Post-war Libya is likely to struggle to maintain oil production levels and boost pumping capacity , as funding constraints and security concerns could prevent the country's oil company and foreign oil firms from making necessary investments.
Constraints on investments in existing facilities and exploration activity, as well as security concerns, could hamper the work of the country's National Oil Corporation (NOC) and foreign operators. While the NOC is held back by sluggish political decision making, international oil companies (IOCs) are hesitant to send their equipment and workers unprotected into remote locations, and they are bound by unfavourable contracts from the Muammar Qaddafi era.
"I am not as enthusiastic about Libya as when Qaddafi went away," said Nabil Alalawi, the chief executive of the oil field services provider AlMansoori Specialized Engineering, an Abu Dhabi company. "It is a fantastic market, but they don't have money."

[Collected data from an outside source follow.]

E. coli iJR904 (bioasp/meneco-pp): Histidine metabolism
Organism: an organism or community that the file does not name
6 reactions.
The model file names no subsystems; reactions are grouped by the subsystem or pathway that their identifiers have in BiGG, VMH, KEGG or MetaCyc.

- gln-L + 5-[(5-phospho-1-deoxyribulos-1-ylamino)methylideneamino]-1-(5-phosphoribosyl)imidazole-4-carboxamide -> H+ + glu-L + D-erythro-1-(Imidazol-4-yl)glycerol 3-phosphate + 5-Amino-1-(5-Phospho-D-ribosyl)imidazole-4-carboxamide in the cytosol. Imidazole-glycerol-3-phosphate synthase (EC 2.4.2.-, 4.1.3.-, 4.3.2.), no gene assigned.
- D-erythro-1-(Imidazol-4-yl)glycerol 3-phosphate -> 3-(Imidazol-4-yl)-2-oxopropyl phosphate + H2O in the cytosol. Imidazoleglycerol-phosphate dehydratase (EC 4.2.1.19), no gene assigned.
- glu-L + 3-(Imidazol-4-yl)-2-oxopropyl phosphate -> 2-Oxoglutarate + L-Histidinol phosphate in the cytosol. Histidinol-phosphate transaminase (EC 2.6.1.9), no gene assigned.
- H2O + L-Histidinol phosphate -> Phosphate + L-Histidinol in the cytosol. Histidinol-phosphatase (EC 3.1.3.15), no gene assigned.
- H2O + L-Histidinol + 2 NAD+ -> 3 H+ + his-L + 2 NADH in the cytosol. Histidinol dehydrogenase (EC 1.1.1.23), no gene assigned.
- H2O + 1-(5-Phosphoribosyl)-AMP -> 1-(5-Phosphoribosyl)-5-[(5-phosphoribosylamino)methylideneamino]imidazole-4-carboxamide in the cytosol. Phosphoribosyl-AMP cyclohydrolase (EC 3.5.4.19), no gene assigned.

Libya's 1.6 million barrels per day (bdp) of exports were halted as civil war broke out in February last year . After Qaddafi was killed in October, production was restarted and quickly increased. Output has reached about 1.4 million bpd. Experts say full production of 1.8 million bpd could be achieved by August.
But the provisional government, the National Transitional Council (NTC), has not yet provided funding to the NOC or renegotiated contracts with foreign oil companies. The council is preoccupied with establishing government institutions untainted by the former regime and is reluctant to make decisions before a general election.

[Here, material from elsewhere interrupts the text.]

Boundary reactions, endoplasmic reticulum membrane, leaves the system: sec_SRPC_complex; sec_SRC_complex; sec_SEC61C_complex; sec_SSH1C_complex; sec_SPC_complex; sec_Ssa1_Ydj1_Snl1_complex; sec_SEC61SEC63C_complex; sec_Get1_Get2_complex; sec_GPIR_complex; sec_Bst1p_complex; sec_Per1p_complex; sec_Gup1p_complex; sec_Cwh43p_Gpi7p_Mcd4p_complex; sec_Ted1p_complex; sec_Pmt2p_Pmt5p_Pmt1p_Pmt6p_Pmt4p_Pmt3p_complex; sec_OSTC_complex; sec_Cwh41p_complex; sec_Mns1p_complex; sec_Cue1p_Ubc6p_Ubc7p_Hrd1p_Hrd3p_Der1p_complex; sec_Cue1p_Ubc6p_Ubc7p_Yos9p_Hrd1p_Hrd3p_Der1p_Usa1p_complex; sec_Cue1p_Ubc6p_Ubc7p_Doa10p_complex; sec_Sbh1p_Sss1p_Ssh1p_Cdc48p_Ubx2p_Ufd1p_Npl4p_complex; sec_Sec12p_Sar1p_Sec23p_Sec24p_Emp24p_Erp1p_Erp2p_Erv25p_Bos1p_Bet1p_complex; sec_Sec13p_Sec31p_Sec16p_Sed4p_Sec5p_Sec17p_complex; sec_Sec12p_Sar1p_Sec23p_Sec24p_Bet1p_Bos1p_complex; sec_Sec12p_Sar1p_Sec23p_Sec24p_Erv29p_Bet1p_Bos1p_complex.

Boundary reactions, Golgi membrane, leaves the system: sec_Ypt1p_Uso1p_bug1p_Bet3p_Bet5p_Trs20p_Trs23p_Trs31p_Trs33p_complex[Golgi membrane]; sec_MPOLI_complex[Golgi membrane]; sec_MPoLII_complex[Golgi membrane]; sec_Kre2p_ktr1p_ktr3p_complex[Golgi membrane]; sec_Mnn1p_Mnn2p_Mnn5p_complex[Golgi membrane]; sec_Mnn1p_complex[Golgi membrane]; sec_Arf1p_Gea1p_Gea2p_Rer1p_Erd2p_Cop1p_Sec26p_Sec27p_Sec21p_Ret2p_Sec28p_Ret3p_complex[Golgi membrane]; sec_Arf1p_Pep12p_Swa2p_Chc1p_Clc1p_Apl4p_Apl2p_Apm1p_Aps1p_complex[Golgi membrane]; sec_Rer1p_Ret2p_Cop1p_Sec27p_Sec21p_Bet1p_complex[Golgi membrane].

Boundary reactions, Golgi, leaves the system: sec Och1p complex[Golgi].

Boundary reactions, lipid particle, leaves the system: KLMA_20419_misfolding.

"As the NTC is a transitional ruling body, we've left all the long-term decisions and commitments to the future elected government," Muhammad Al Muntasir, who has responsibility for oil and gas affairs at the NTC, said last week. Superficial repairs have enabled a quick resumption of production, but stable crude flows depend on regular maintenance.
"What they are doing now is repairing a few wells. That is short term. "To create sustainable production, you have to have continuous maintenance," said Mr Alalawi.

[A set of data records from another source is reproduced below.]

A KEGG organism pathway
Organism: Alteromonas sp. CI.11.F.A3 (Prokaryotes > Bacteria > other Gammaproteobacteria > Alteromonas)
Only part of this genome's gene assignments is listed here.

Genes:
  secG (R1T43_11940): preprotein translocase subunit SecG [K03075]
  secY (R1T43_03155): preprotein translocase subunit SecY [K03076]

This pathway is Quorum sensing - Alteromonas sp. CI.11.F.A3.
KEGG pathway altf02024
Class: Cellular Processes > Cellular community - prokaryotes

Wintershall,a German oil company that operates in nine fields in Libya, has not been able to return to full production as the pipeline connecting it to export facilities is still damaged. "We want to stabilise our production capacity. To do this, however, the export infrastructure also needs to be in place," Rainer Seele, the chairman of Wintershall, said last month.
Libya aims eventually to boost production to 2 million bpd. At present, international oil companies are refusing to commit to the necessary exploration work, citing safety concerns in areas often controlled by tribal militias.
The contractual terms under which IOCs operate in Libya are a further impediment to investment in exploration and production-enhancing measures at existing oil fields.